• _Requirement_
Find the lines holding the string "SVSPE" in the data, then copy all of them.

• _Available data_
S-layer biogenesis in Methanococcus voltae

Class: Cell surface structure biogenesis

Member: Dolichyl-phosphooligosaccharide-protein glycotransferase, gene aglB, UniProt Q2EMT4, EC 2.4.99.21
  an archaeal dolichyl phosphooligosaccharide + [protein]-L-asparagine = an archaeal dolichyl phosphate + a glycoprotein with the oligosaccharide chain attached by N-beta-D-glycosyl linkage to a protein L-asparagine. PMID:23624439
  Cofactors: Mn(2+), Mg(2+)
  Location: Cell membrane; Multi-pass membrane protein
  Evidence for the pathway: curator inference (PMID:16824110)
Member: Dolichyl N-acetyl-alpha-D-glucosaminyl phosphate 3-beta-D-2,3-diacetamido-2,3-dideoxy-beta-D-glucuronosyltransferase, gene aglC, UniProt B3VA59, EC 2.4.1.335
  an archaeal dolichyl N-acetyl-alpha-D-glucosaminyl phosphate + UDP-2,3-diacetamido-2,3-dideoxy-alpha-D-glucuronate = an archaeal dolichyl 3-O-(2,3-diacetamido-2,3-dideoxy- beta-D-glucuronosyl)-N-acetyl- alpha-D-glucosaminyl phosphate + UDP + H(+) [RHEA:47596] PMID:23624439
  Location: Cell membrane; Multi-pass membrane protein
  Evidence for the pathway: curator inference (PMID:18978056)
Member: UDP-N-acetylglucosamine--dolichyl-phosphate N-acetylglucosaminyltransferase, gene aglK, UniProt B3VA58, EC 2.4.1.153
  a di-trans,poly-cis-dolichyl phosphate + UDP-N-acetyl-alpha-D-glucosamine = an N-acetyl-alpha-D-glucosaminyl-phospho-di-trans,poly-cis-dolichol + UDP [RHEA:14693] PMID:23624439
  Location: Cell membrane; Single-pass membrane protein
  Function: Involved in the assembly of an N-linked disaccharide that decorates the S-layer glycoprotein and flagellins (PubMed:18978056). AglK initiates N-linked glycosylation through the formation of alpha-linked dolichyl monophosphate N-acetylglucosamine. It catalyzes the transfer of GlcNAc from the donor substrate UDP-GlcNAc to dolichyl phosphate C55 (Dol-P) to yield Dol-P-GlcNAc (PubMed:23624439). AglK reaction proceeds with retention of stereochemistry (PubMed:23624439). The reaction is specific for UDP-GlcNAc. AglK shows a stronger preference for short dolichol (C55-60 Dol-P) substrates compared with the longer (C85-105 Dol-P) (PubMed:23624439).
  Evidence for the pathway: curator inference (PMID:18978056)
--
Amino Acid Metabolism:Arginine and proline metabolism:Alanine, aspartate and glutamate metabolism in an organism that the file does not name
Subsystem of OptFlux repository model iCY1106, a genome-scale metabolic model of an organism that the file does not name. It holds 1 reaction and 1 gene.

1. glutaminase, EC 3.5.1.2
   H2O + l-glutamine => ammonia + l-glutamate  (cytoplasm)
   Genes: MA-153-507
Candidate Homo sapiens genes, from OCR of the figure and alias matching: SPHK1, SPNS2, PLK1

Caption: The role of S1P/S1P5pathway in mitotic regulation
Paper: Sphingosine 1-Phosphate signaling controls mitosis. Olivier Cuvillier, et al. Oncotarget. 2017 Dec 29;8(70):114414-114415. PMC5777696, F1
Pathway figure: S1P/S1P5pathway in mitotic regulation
...
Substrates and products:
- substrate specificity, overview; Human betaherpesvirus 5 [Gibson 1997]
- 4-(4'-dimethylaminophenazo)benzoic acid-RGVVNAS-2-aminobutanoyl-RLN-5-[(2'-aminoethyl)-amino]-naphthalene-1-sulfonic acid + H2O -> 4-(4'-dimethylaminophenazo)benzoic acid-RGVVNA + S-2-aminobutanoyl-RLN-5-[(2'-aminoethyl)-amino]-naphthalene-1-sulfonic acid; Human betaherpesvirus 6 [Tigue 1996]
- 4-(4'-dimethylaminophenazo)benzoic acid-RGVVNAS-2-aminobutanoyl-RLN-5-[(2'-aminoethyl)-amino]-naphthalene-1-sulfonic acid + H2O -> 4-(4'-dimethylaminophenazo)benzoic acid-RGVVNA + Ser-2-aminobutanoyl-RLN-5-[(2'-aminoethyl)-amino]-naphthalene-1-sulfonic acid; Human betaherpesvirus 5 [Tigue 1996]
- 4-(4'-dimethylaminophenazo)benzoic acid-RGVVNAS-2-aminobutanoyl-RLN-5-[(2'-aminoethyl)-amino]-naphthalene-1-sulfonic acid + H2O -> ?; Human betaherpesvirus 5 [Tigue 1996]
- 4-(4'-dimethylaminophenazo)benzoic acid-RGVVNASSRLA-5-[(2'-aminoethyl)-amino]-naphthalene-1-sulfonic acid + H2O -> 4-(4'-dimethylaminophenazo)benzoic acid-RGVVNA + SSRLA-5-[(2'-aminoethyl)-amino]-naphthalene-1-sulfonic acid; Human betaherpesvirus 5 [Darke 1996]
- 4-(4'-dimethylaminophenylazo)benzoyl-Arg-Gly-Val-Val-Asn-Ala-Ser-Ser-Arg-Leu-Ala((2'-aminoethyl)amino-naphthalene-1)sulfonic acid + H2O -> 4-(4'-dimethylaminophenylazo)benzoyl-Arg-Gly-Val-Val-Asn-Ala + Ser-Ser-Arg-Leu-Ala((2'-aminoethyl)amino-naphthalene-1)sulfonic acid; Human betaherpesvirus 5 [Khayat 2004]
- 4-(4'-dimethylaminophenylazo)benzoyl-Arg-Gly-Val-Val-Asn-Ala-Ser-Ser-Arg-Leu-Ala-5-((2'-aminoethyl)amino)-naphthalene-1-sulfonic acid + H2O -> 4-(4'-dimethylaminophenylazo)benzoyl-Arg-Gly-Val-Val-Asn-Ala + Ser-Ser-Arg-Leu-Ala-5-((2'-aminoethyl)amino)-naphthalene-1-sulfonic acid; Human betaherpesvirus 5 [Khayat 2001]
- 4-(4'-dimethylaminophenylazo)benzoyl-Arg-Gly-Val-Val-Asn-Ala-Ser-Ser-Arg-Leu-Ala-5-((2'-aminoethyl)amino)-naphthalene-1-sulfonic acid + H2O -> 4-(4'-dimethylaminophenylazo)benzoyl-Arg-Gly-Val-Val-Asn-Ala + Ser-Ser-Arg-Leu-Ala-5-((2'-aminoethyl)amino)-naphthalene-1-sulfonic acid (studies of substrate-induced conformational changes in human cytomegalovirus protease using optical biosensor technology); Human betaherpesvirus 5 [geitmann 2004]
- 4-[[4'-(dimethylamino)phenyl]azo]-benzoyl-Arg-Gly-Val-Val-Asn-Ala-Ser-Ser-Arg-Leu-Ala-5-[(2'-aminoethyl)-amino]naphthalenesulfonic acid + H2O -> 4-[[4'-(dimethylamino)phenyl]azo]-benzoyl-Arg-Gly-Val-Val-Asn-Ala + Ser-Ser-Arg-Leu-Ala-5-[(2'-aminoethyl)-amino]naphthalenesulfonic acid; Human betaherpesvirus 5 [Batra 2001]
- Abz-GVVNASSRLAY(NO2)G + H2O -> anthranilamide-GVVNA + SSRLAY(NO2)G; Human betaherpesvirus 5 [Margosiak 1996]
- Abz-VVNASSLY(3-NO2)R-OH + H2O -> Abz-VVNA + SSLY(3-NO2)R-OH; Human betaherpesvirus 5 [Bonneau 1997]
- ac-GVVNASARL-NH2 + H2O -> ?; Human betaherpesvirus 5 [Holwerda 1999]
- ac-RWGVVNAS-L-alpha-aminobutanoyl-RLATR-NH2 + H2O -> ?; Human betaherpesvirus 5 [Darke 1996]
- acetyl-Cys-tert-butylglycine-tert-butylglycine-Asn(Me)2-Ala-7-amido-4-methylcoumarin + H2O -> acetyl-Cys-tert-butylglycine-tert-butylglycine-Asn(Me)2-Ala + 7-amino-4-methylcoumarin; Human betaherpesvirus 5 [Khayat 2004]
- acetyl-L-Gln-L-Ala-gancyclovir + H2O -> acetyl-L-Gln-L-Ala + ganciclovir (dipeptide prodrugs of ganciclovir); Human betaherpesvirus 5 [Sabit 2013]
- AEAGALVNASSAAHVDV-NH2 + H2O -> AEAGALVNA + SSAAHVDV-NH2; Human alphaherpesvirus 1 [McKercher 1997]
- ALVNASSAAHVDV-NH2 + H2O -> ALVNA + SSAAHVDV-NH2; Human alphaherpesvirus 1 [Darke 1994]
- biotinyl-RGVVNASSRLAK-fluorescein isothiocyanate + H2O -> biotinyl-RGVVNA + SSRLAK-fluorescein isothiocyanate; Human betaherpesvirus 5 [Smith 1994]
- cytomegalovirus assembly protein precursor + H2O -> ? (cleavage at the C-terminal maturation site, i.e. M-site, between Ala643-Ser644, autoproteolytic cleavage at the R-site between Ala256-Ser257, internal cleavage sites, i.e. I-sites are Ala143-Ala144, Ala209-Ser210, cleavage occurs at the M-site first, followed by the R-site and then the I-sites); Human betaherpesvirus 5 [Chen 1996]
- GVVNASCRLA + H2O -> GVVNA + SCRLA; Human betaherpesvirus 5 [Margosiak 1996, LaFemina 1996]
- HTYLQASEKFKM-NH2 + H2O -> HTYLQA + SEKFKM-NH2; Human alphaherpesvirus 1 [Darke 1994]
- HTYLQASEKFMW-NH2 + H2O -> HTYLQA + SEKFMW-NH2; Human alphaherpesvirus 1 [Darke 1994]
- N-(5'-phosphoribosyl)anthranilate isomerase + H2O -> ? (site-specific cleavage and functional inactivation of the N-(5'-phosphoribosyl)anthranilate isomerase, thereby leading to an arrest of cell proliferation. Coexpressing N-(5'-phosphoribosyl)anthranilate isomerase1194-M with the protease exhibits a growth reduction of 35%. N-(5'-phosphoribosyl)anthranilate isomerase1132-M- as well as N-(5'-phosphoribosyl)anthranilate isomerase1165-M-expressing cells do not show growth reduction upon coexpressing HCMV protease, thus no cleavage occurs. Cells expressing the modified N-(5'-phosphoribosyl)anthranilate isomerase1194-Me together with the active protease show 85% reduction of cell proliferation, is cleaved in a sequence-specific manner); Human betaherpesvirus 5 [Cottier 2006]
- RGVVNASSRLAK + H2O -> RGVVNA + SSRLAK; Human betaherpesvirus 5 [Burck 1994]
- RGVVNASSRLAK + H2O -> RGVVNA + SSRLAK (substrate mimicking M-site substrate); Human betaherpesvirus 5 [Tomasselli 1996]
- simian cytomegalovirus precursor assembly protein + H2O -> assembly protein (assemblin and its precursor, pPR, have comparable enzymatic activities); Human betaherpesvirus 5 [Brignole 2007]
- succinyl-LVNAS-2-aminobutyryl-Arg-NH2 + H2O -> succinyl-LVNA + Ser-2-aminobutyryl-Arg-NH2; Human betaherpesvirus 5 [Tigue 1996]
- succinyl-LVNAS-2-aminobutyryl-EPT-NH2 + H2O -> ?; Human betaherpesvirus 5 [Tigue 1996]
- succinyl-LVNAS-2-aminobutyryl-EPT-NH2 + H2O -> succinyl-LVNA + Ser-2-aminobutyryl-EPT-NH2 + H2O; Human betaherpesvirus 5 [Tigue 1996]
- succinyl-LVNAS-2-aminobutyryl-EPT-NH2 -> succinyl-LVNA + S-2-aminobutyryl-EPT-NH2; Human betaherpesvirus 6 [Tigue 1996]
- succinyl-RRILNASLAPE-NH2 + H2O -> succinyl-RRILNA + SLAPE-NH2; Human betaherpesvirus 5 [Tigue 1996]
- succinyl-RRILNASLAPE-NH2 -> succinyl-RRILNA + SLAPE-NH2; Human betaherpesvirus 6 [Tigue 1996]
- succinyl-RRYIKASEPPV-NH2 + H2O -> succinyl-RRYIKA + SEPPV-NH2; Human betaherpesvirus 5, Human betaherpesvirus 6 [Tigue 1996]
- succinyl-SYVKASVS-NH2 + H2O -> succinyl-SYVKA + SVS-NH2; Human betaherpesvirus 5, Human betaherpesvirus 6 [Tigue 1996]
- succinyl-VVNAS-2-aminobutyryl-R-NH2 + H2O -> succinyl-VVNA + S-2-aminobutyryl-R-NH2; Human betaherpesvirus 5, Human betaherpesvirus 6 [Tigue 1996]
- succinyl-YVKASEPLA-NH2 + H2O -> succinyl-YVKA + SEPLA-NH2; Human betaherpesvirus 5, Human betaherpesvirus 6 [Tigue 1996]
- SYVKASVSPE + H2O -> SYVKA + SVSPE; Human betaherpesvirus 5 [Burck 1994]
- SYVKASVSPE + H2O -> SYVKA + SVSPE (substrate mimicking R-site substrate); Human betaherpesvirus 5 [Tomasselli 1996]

• _Response box_
- SYVKASVSPE + H2O -> SYVKA + SVSPE; Human betaherpesvirus 5 [Burck 1994]
- SYVKASVSPE + H2O -> SYVKA + SVSPE (substrate mimicking R-site substrate); Human betaherpesvirus 5 [Tomasselli 1996]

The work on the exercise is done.